No, it wasn’t a catch he made: Although he’s listed as a wide receiver, he has only one career catch, and that was in 2011. No, it wasn’t a play he made on special teams. Although he’s made the Pro Bowl six times, his work limiting the Falcons to zero punt return yards wasn’t a critical factor in the game — much of that fell on the punter, and besides, New England didn’t punt during its comeback.
I’m talking about the play Slater made at the beginning of overtime. As New England’s special teams captain, it was Slater’s job to make a pick for the coin toss. Our Kevin Clark reports that Slater is a heads guy, having picked it over tails every time he’s been given the chance over the past six seasons.

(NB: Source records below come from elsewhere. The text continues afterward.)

GO Molecular Function Annotations 2023
Organism: Homo sapiens
Source: Harmonizome
curated annotations of genes with molecular functions

lithium ion binding: IMPA1, PDXK
  Interacting selectively and non-covalently with lithium ions (Li+). (Gene Ontology, GO_0031403)
adenosine receptor binding: NECAB2, P2RY1, P2RY2, TADA2A, USP4
  Interacting selectively and non-covalently with an adenosine receptor. (Gene Ontology, GO_0031685)
G-rich single-stranded DNA binding: POT1
POZ domain binding: CUL3, ZBTB21
  Interacting selectively and non-covalently with a POZ (poxvirus and zinc finger) domain of a protein, a protein-protein interaction domain found in many transcription factors. (Gene Ontology, GO_0031208)
U4 snRNA binding: DDX39B, GEMIN5, PRPF31, PRPF4, SART3, SNU13
  Interacting selectively and non-covalently with the U4 small nuclear RNA (U4 snRNA). (Gene Ontology, GO_0030621)
phosphorylated histone binding: THAP7
GAF domain binding: AIP
  Interacting selectively and non-covalently with the GAF domain of a protein. (Gene Ontology, GO_0036004)
kringle domain binding: CLEC3B
  Interacting selectively and non-covalently with a kringle domain. Kringle domains are protein domains that fold into large loops stabilized by 3 disulfide linkages, and are important in protein-protein interactions with blood coagulation factors. (Gene Ontology, GO_0036143)
cobalt ion binding: NUDT16
  Interacting selectively and non-covalently with a cobalt (Co) ion. (Gene Ontology, GO_0050897)
translation termination factor activity: ETF1, GSPT1, GSPT2
  Functions in the termination of translation. (Gene Ontology, GO_0008079)
mitochondrial promoter sequence-specific DNA binding: LONP1, POLRMT, TFAM
DNA-methyltransferase activity: DNMT1, DNMT3A, DNMT3B, METTL4, MGMT, HEMK2
  Catalysis of the transfer of a methyl group to a DNA molecule. (Gene Ontology, GO_0009008)
DNA ligase activity: LIG1, LIG3, LIG4
  Catalysis of the formation of a phosphodiester bond between the 3'-hydroxyl group at the end of one DNA chain and the 5'-phosphate group at the end of another. This reaction requires an energy source such as ATP or NAD+. (Gene Ontology, GO_0003909)
poly(C) RNA binding: HNRNPU, PABPC4
  Interacting selectively and non-covalently with a sequence of cytosine residues in an RNA molecule. (Gene Ontology, GO_0017130)
U6atac snRNA binding: SART3
  Interacting selectively and non-covalently with the U6atac small nuclear RNA (U6atac snRNA). (Gene Ontology, GO_0030624)
hepatocyte growth factor binding: SRPX2
  Interacting selectively and non-covalently with a hepatocyte growth factor. (Gene Ontology, GO_0036458)
CDP phosphatase activity: ENTPD4, ENTPD5, ENTPD6
PTB domain binding: APP, INSR
  Interacting selectively and non-covalently with a phosphotyrosine-binding (PTB) domain of a protein. (Gene Ontology, GO_0051425)
endochitinase activity: CHIT1
  Catalysis of the hydrolysis of nonterminal (1->4)-beta linkages of N-acetyl-D-glucosamine (GlcNAc) polymers of chitin and chitodextrins. Typically, endochitinases cleave randomly within the chitin chain. (Gene Ontology, GO_0008843)
exopolyphosphatase activity: PRUNE1
eukaryotic initiation factor eIF2 binding: EIF5, NCK1
  Interacting selectively and non-covalently with eukaryotic initiation factor eIF2, a protein complex involved in the initiation of ribosome-mediated translation. (Gene Ontology, GO_0071074)
U12 snRNA binding: RBM41, RNPC3
endopolyphosphatase activity: NUDT11, NUDT3, NUDT4, NUDT9
fucokinase activity: FCSK
  Catalysis of the reaction: L-fucose + ATP = beta-L-fucose 1-phosphate + ADP + 2 H(+). (Gene Ontology, GO_0050201)
triokinase activity: TKFC
  Catalysis of the reaction: D-glyceraldehyde + ATP = D-glyceraldehyde 3-phosphate + ADP + 2 H(+). (Gene Ontology, GO_0050354)
CoA-transferase activity: ACAA1, OXCT1, OXCT2, SUGCT
  Catalysis of the transfer of a coenzyme A (CoA) group from one compound (donor) to another (acceptor). (Gene Ontology, GO_0008410)
mercury ion binding: PARK7, PLSCR1, PLSCR3
  Interacting selectively and non-covalently with mercury (Hg) ions. (Gene Ontology, GO_0045340)
FHA domain binding: XRCC4
  Interacting selectively and non-covalently with a FHA domain of a protein. The FHA domain is a phosphopeptide recognition domain found in many regulatory proteins, and consists of approximately 80-100 amino acid residues folded into an 11-stranded beta sandwich. (Gene Ontology, GO_0070975)
double-stranded methylated DNA binding: DPEP1, EGR1, MACROH2A1, MECP2, WT1, ZNF445
  Interacting selectively and non-covalently with double-stranded methylated DNA. Methylation of cytosine or adenine in DNA is an important mechanism for establishing stable heritable epigenetic marks. (Gene Ontology, GO_0010385)
interferon receptor activity: IFNAR1, IFNAR2, IFNGR1, IFNGR2, IL22RA1
  Combining with an interferon and transmitting the signal from one side of the membrane to the other to initiate a change in cell activity. (Gene Ontology, GO_0004904)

Earlier, at the beginning of the game, Slater had faltered. The Super Bowl coin toss is a big deal, with bettors placing wagers on it and the NFL bringing out a celebrity to throw the coin — last night it was former President George H.W. Bush. And the coin came up tails.
So, during the overtime coin toss, Slater’s head had to be spinning. Was heads really the right call? Is it true that tails never fails? In the ultimate show of consistency and #ThePatriotWay, he called heads and won.
Sunday night featured the first overtime in Super Bowl history, and therefore the first time the NFL’s overtime rules received scrutiny on its largest stage. While the opening coin toss of games means almost nothing, the coin toss in overtime is a major determinant of who wins and who loses. Since 2010, when the NFL reworked its overtime rules for the playoffs, each team has been guaranteed a possession or the opportunity to possess — unless the team that receives the opening kickoff scores a touchdown on its first possession. (The rules were adopted in the regular season in 2012.)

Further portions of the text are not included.